私含めて上記で紹介した技術が初めてのメンバーも多く、新しいツールの仕様を把握しながら技術のキャッチアップも同時に進めていくのはとても大変でした。ただし、私達のチームでは各自が学んだことをメンバーにシェアする勉強会を毎週開催しており、そこで話すネタとしてキャッチアップをすることでモチベーションにも繋がり、結果的にほぼ全員が横断して開発を進めることができるようになりました。

複数のサービスを跨いだ開発

ここはマイクロサービス化していく中での弊害の一つかと思われますが、一つの機能を実装するためにDB Schema、protocol buffes、GraphQL Schemaを定義し、その変換部分を逐一開発していく必要があるのは開発のスピードを落とす一因になりました。今思い直しても将来の拡張性を考えると上記のアーキテクチャに行き着くだろうとは思いますが、人員の少ない中で管理するサービスが増えていくのはマイクロサービスのアンチパターンに近いものを思い起こさせます。
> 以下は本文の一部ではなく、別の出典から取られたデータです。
- Glycine betaine [extracellular space] <-> Glycine betaine [periplasm]. Glycine betaine transport via diffusion (extracellular to periplasm), no gene assigned.
Biosynthesis of ansamycins in Xylella fastidiosa (strain GB514)
Subsystem of Path2Models BMID000000142089, a genome-scale metabolic model of Xylella fastidiosa (strain GB514). It holds 1 reaction and 1 gene.
The model assigns no subsystems; reactions are grouped by the KEGG pathway of their KEGG reaction. Arrows are two-way because the pipeline did not curate directions.

- sedoheptulose 7-phosphate(2-) + 1-deoxy-1-imino-D-erythrose 4-phosphate ⇌ 3-amino-3-deoxy-D-fructose 6-phosphate + D-ribose 5-phosphate in the intracellular. sedoheptulose-7-phosphate:D-glyceraldehyde-3-phosphate glycolaldehydetransferase (EC 2.2.1.-, 2.2.1.1), encoded by XFLM_10000.
Glycerophospholipid metabolism in Mycobacterium parascrofulaceum ATCC BAA-614
Subsystem of 525368.3 (emmamglass/ProbioticsAndWomensHealth), a genome-scale metabolic model of Mycobacterium parascrofulaceum ATCC BAA-614. It holds 23 reactions and 28 genes.
The model file names no subsystems; reactions are grouped by the subsystem or pathway that their identifiers have in BiGG, VMH, KEGG or MetaCyc.

- L-1-Lysophosphatidylethanolamine + H2O <-> Carboxylic acid + Glycerophosphoethanolamine + H+ in the cytosol. L-2-Lysophosphatidylethanolamine aldehydohydrolase (EC 3.1.1.5), encoded by aym:YM304_37040 or dal:Dalk_2094.
- L-2-Lysophosphatidylethanolamine + H2O <-> Carboxylic acid + H+ + Glycerophosphoethanolamine in the cytosol. 1-Acyl-sn-glycero-3-phosphoethanolamine aldehydohydrolase (EC 3.1.1.5), encoded by aym:YM304_37040 or dal:Dalk_2094.
- 2-Lysolecithin + H2O <-> Carboxylic acid + H+ + Glycerophosphocholine in the cytosol. 2-Lysophosphatidylcholine Acylhydrolase (EC 3.1.1.5), encoded by aym:YM304_37040 or dal:Dalk_2094.
- 3-Lysolecithin + H2O <-> Glycerophosphocholine + H+ + Fatty acid in the cytosol. 2-Acyl-sn-glycero-3-phosphocholine acylhydrolase (EC 3.1.1.5), encoded by aym:YM304_37040 or dal:Dalk_2094.
- H2O + Glycerophosphocholine -> H+ + Glycerol-3-phosphate + Choline in the cytosol. Sn-Glycero-3-Phosphocholine Glycerophosphohydrolase (EC 3.1.4.2, 3.1.4.46), encoded by mpa:MAP_0190 or dva:DAD186_20950.
- NAD + Glycerol-3-phosphate <-> NADH + H+ + Glycerone-phosphate in the cytosol. 1.1.1.8-RXN (EC 1.1.1.94), encoded by myo:OEM_37150 or mshg:MSG_00794.
- NADP + Glycerol-3-phosphate <-> NADPH + H+ + Glycerone-phosphate in the cytosol. Glycerol-3-Phosphate Dehydrogenase (Nad(P)+)-(Nadp) (EC 1.1.1.94), encoded by myo:OEM_37150 or mshg:MSG_00794.
- FAD + Glycerol-3-phosphate <-> Glycerone-phosphate + FADH2 in the cytosol. RXN-6841 (EC 1.1.5.3, 1.1.99.5), encoded by mav:MAV_4278 or acom:CEW83_05775 or mir:OCQ_20840.
- Glycerol-3-phosphate + CDP-diacylglycerol <-> Phosphatidylglycerophosphate + CMP + H+ in the cytosol. CDPdiacylglycerol:sn-glycerol-3-phosphate 3-phosphatidyltransferase (EC 2.7.8.5), encoded by mfj:MFLOJ_13120 or mmm:W7S_17335.
- Phosphatidylglycerol + H2O <-> H+ + Glycerol-3-phosphate + 1,2-Diacyl-sn-glycerol in the cytosol. Phosphatidylglycerol cholinephosphohydrolase (EC 3.1.4.3), encoded by amq:AMETH_4401.
- H2O + Phosphatidylethanolamine <-> Phosphoethanolamine + H+ + 1,2-Diacyl-sn-glycerol in the cytosol. Phosphatidylethanolamine Ethanolaminephosphohydrolase (EC 3.1.4.3), encoded by amq:AMETH_4401.
- H2O + Lecithin <-> H+ + Choline + 1,2-diacyl-sn-glycerol 3-phosphate in the cytosol. Phosphatidylcholine phosphatidohydrolase (EC 3.1.4.4), encoded by ppul:RO07_21795 or fsi:Flexsi_0525 or nwa:Nwat_1713 or buq:AC233_34115.
- CTP + 1,2-diacyl-sn-glycerol 3-phosphate <-> PPi + CDP-diacylglycerol in the cytosol. CTP:phosphatidate cytidyltransferase (EC 2.7.7.41), encoded by mmal:CKJ54_16830.
- CDP-diacylglycerol + Phosphatidylglycerol <-> Cardiolipin + CMP + H+ in the cytosol. Cdp-Diacylglycerol:Phosphatidylglycerol 3-Phosphatidyltransferase (EC 2.7.8.-), encoded by myo:OEM_25740.
- 2 Phosphatidylglycerol <-> Glycerol + Cardiolipin in the cytosol. cardiolipin synthase (EC 2.7.8.-), encoded by xph:XppCFBP6546_13635.
- H2O + Phosphatidylethanolamine <-> H+ + Aminoethanol + 1,2-diacyl-sn-glycerol 3-phosphate in the cytosol. Phosphatidylethanolamine phosphatidohydrolase (EC 3.1.4.4), encoded by ppul:RO07_21795 or fsi:Flexsi_0525 or nwa:Nwat_1713 or buq:AC233_34115.
- Aminoethanol -> NH3 + Acetaldehyde in the cytosol. Ethanolamine Ammonia-Lyase (Acetaldehyde-Forming) (EC 4.3.1.7), encoded by mshg:MSG_00574 or mshg:MSG_00573.
- H2O + Glycerophosphoethanolamine -> H+ + Glycerol-3-phosphate + Aminoethanol in the cytosol. Glycerophosphodiester phosphodiesterase (Glycerophosphoethanolamine) (EC 3.1.4.2, 3.1.4.46), encoded by mpa:MAP_0190 or dva:DAD186_20950.
- Geranylgeranyl diphosphate + sn-3-O-(Geranylgeranyl)glycerol 1-phosphate -> 2,3-Bis-O-(geranylgeranyl)glycerol 1-phosphate + PPi + H+ in the cytosol. Geranylgeranyl Diphosphate:Sn-3-O-(Geranylgeranyl)Glycerol 1-Phosphate Geranylgeranyltransferase (EC 2.5.1.42), encoded by leif:HF024_15430.
- ps_BS + H+ <-> CO2 + Phosphatidylethanolamine in the cytosol. Phsophatidyl-L-serine carboxy-lyase (EC 4.1.1.65), encoded by mav:MAV_4713 or tpar:AV541_04870 or lst:LSS_02669 or mkn:MKAN_24400 or mmal:CKJ54_21930.
- Phosphatidylethanolamine + S-Adenosyl-L-methionine <-> Phosphatidyl-N-methylethanolamine + S-Adenosyl-homocysteine + H+ in the cytosol. S-Adenosyl-L-methionine:phosphatidylethanolamine N-methyltransferase (EC 2.1.1.17), encoded by sse:Ssed_2347.
- Phosphatidyl-N-dimethylethanolamine + S-Adenosyl-L-methionine <-> Lecithin + S-Adenosyl-homocysteine + H+ in the cytosol. S-Adenosyl-L-Methionine:Phosphatidyl-N-Dimethylethanolamine N-Methyltransferase (EC 2.1.1.71), encoded by sse:Ssed_2347.
- S-Adenosyl-L-methionine + Phosphatidyl-N-methylethanolamine <-> S-Adenosyl-homocysteine + H+ + Phosphatidyl-N-dimethylethanolamine in the cytosol. Phosphatidyl-N-Methylethanolamine N-Methyltransferase (EC 2.1.1.71), encoded by sse:Ssed_2347.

もちろんこの問題はチームメンバーも把握しており、将来的にはCSオペレーションのドメイン毎にチームを分け、よりマイクロサービスに適した組織編成にしていきたいと思います。

まとめ

今回はあまり表にはでてこないカスタマーサービスが使用するシステムについて、新しい技術への挑戦と苦労について書いてみました。メルカリではお客さまに安心して使っていただけるように目に見えない部分のシステムにも力をいれています。逆に言えば社内システムだからこそ大胆に技術に挑戦できる土俵があるとも言え、私達はそのようなチャレンジングな方と一緒に働ければ良いと思っています!